Destinations can benefit from AirBNBs bursting bubble
Economic sustainability is the first step
The stakeholders served by the online travel agents such as Tripadvisor, Airbnb, Priceline and Booking.com include OTA staff and management and their investors, tourism businesses and, of course clients but also local communities, destination organizations, governments and trade associations, – and everybody is first looking for an economically-sustainable solution to a $trillion-driven new ‘industry’
According to the latest reports, it looks like Airbnb’s star in particular is on the wane. Travelex recently reported that only some 4% of Americans are considering Airbnb for their next holiday. This is a startling figure seeing that general trade figures indicate both that Airbnb is looking at 10% of the marketplace and that they expect to double bookings to 80 million worldwide this year. Even then it all adds up to only $2.2 billion of sales.
Moreover local councils and industry groups are now on their case in a big way. In UK the British Hospitality Association is trying to get Airbnb to be more transparent, accede to health and safety regulations and get property owners to pay full taxes. SEE
In the US voices are asking if Airbnb will go the way of Napster HERE
How does all this sit with an expected market capitalization of around $25 billion, you may ask?

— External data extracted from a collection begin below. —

# RNA polymerase - Pseudomonas wenzhouensis
KEGG pathway pwz03020
Organism: Pseudomonas wenzhouensis (Prokaryotes > Bacteria > other Gammaproteobacteria > Pseudomonas)
Class: Genetic Information Processing > Transcription

Genes
- rpoB (J7655_18400): DNA-directed RNA polymerase subunit beta [K03043; EC 2.7.7.6]
- rpoC (J7655_18395): DNA-directed RNA polymerase subunit beta' [K03046; EC 2.7.7.6]
- rpoA (J7655_18240): DNA-directed RNA polymerase subunit alpha [K03040; EC 2.7.7.6]
- rpoZ (J7655_20640): DNA-directed RNA polymerase subunit omega [K03060; EC 2.7.7.6]
- ATP [cytosol] + H2O [cytosol] + Maltohexaose [extracellular space] → ADP [cytosol] + H+ [cytosol] + Maltohexaose [cytosol] + Phosphate [cytosol]. Maltohexaose transport via ABC system, encoded by WP_028534177.1 and WP_028534178.1 and WP_028534180.1 and WP_036664989.1 and WP_051228827.1.
- ATP [cytosol] + H2O [cytosol] + Maltotriose [extracellular space] → ADP [cytosol] + H+ [cytosol] + Maltotriose [cytosol] + Phosphate [cytosol]. Maltotriose transport via ABC system (EC 3.6.3), encoded by WP_028534177.1 and WP_028534178.1 and WP_028534180.1 and WP_036664989.1 and WP_051228827.1.
- ATP [cytosol] + H2O [cytosol] + L-Methionine [extracellular space] → ADP [cytosol] + H+ [cytosol] + L-Methionine [cytosol] + Phosphate [cytosol]. L-methionine transport via ABC system, encoded by WP_028536225.1 and WP_028536226.1 and WP_028536227.1.
- H+ [extracellular space] + Mn2+ [extracellular space] → H+ [cytosol] + Mn2+ [cytosol]. Manganese transport in via proton symport, encoded by WP_028534518.1.
- ATP [cytosol] + H2O [cytosol] + Nickel [extracellular space] → ADP [cytosol] + H+ [cytosol] + Nickel [cytosol] + Phosphate [cytosol]. Nickel transport via ABC system (EC 3.6.3.24), encoded by WP_051229117.1 or (WP_028534111.1 and WP_028536824.1).
- H+ [extracellular space] + Octadecanoate (n-C18:0) [extracellular space] → H+ [cytosol] + Octadecanoate (n-C18:0) [cytosol]. Octadecanoate transport via proton symport, encoded by WP_028534260.1.
- H+ [extracellular space] + L-Phenylalanine [extracellular space] ⇌ H+ [cytosol] + L-Phenylalanine [cytosol]. L phenylalanine reversible transport via proton symport, encoded by WP_084637667.1.
- ATP [cytosol] + H2O [cytosol] + Phosphate [extracellular space] → ADP [cytosol] + H+ [cytosol] + 2 Phosphate [cytosol]. Phosphate transport via ABC system (EC 3.6.3.27), encoded by WP_028535407.1 and WP_028535409.1 and WP_028535410.1 and WP_036665889.1.
- ATP [cytosol] + H2O [cytosol] + Putrescine [extracellular space] → ADP [cytosol] + H+ [cytosol] + Phosphate [cytosol] + Putrescine [cytosol]. Putrescine transport via ABC system (EC 3.6.3.31), encoded by WP_028535301.1 and WP_028535302.1 and WP_028535303.1 and WP_028535304.1.
- Putrescine [cytosol] + Agmatine [periplasm] ⇌ Agmatine [cytosol] + Putrescine [periplasm]. Agmatine/putrescine antiporter (periplasm), encoded by WP_028535688.1.
- H+ [extracellular space] + Raffinose [extracellular space] → H+ [cytosol] + Raffinose [cytosol]. Raffinose transport in via proton symport, no gene assigned.
- H+ [extracellular space] + L-Serine [extracellular space] ⇌ H+ [cytosol] + L-Serine [cytosol]. L serine reversible transport via proton symport, encoded by WP_036666683.1.
- H+ [extracellular space] + Sulfate [extracellular space] → H+ [cytosol] + Sulfate [cytosol]. Sulfate transport in via proton symport, encoded by WP_028534852.1.
- Sulfur [extracellular space] ⇌ Sulfur [cytosol]. Sulfur diffusion, encoded by spontaneous.
- Phosphoenolpyruvate [cytosol] + Sucrose [extracellular space] → Pyruvate [cytosol] + Sucrose 6-phosphate [cytosol]. Sucrose transport via PEP:Pyr PTS, encoded by WP_028536624.1.
- Succinate [cytosol] + L-tartrate [extracellular space] ⇌ L-tartrate [cytosol] + Succinate [extracellular space]. Tartrate/succinate antiporter, encoded by WP_036665007.1.
- Phosphoenolpyruvate [cytosol] + Trehalose [extracellular space] → Pyruvate [cytosol] + Alpha,alpha'-Trehalose 6-phosphate [cytosol]. Trehalose transport via PEP:Pyr PTS (EC 2.7.1.69), encoded by WP_028534700.1 and WP_028536624.1 and WP_028537093.1.
- H+ [extracellular space] + L-Tryptophan [extracellular space] ⇌ H+ [cytosol] + L-Tryptophan [cytosol]. L tryptophan reversible transport via proton symport, encoded by WP_084637667.1.
- H+ [extracellular space] + Tetradecanoate (n-C14:0) [extracellular space] → H+ [cytosol] + Tetradecanoate (n-C14:0) [cytosol]. Tetradecanoate transport via proton symport, encoded by WP_028534260.1.
- H+ [extracellular space] + L-Tyrosine [extracellular space] ⇌ H+ [cytosol] + L-Tyrosine [cytosol]. L tyrosine reversible transport via proton symport, encoded by WP_084637667.1.
- H+ [extracellular space] + Uracil [extracellular space] → H+ [cytosol] + Uracil [cytosol]. Uracil transport in via proton symport, encoded by WP_028535192.1.
- ATP [cytosol] + H2O [cytosol] + Xylotriose [extracellular space] → ADP [cytosol] + H+ [cytosol] + Phosphate [cytosol] + Xylotriose [cytosol]. Xylotriose ABC transport, no gene assigned.
- ATP [cytosol] + H2O [cytosol] + D-Xylose [extracellular space] → ADP [cytosol] + H+ [cytosol] + Phosphate [cytosol] + D-Xylose [cytosol]. D-xylose transport via ABC system, encoded by WP_028534629.1 and WP_028534630.1 and WP_036666104.1.
- ATP [cytosol] + H2O [cytosol] + Xylobiose [extracellular space] → ADP [cytosol] + H+ [cytosol] + Phosphate [cytosol] + Xylobiose [cytosol]. Xylobiose ABC transport, no gene assigned.
- H+ [extracellular space] + Nitrite [extracellular space] ⇌ H+ [cytosol] + Nitrite [cytosol]. Nitrite transport in via proton symport, reversible, encoded by WP_084637468.1.
- Nitrite [cytosol] + H+ [extracellular space] → H+ [cytosol] + Nitrite [extracellular space]. Nitrite transport out via proton antiport, encoded by WP_084637468.1.

Subsystem: Transport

For that matter what about Priceline (the holding company for Booking.com, Priceline, Agoda, kayak, rentalcars ond opentable) – how does their market capitalization of $54billion stand up against their gross turnover of about $9billion a year?
Or Tripadvisor (who have now been revealed in their true colours as a red in tooth and claw OTA ) with a market cap of $10billion of and gross turnover of $1.4billion a year
You may think that there is another game at play, with no regard for real world economics.
You may be right, but you may also consider that there is a much bigger game in play.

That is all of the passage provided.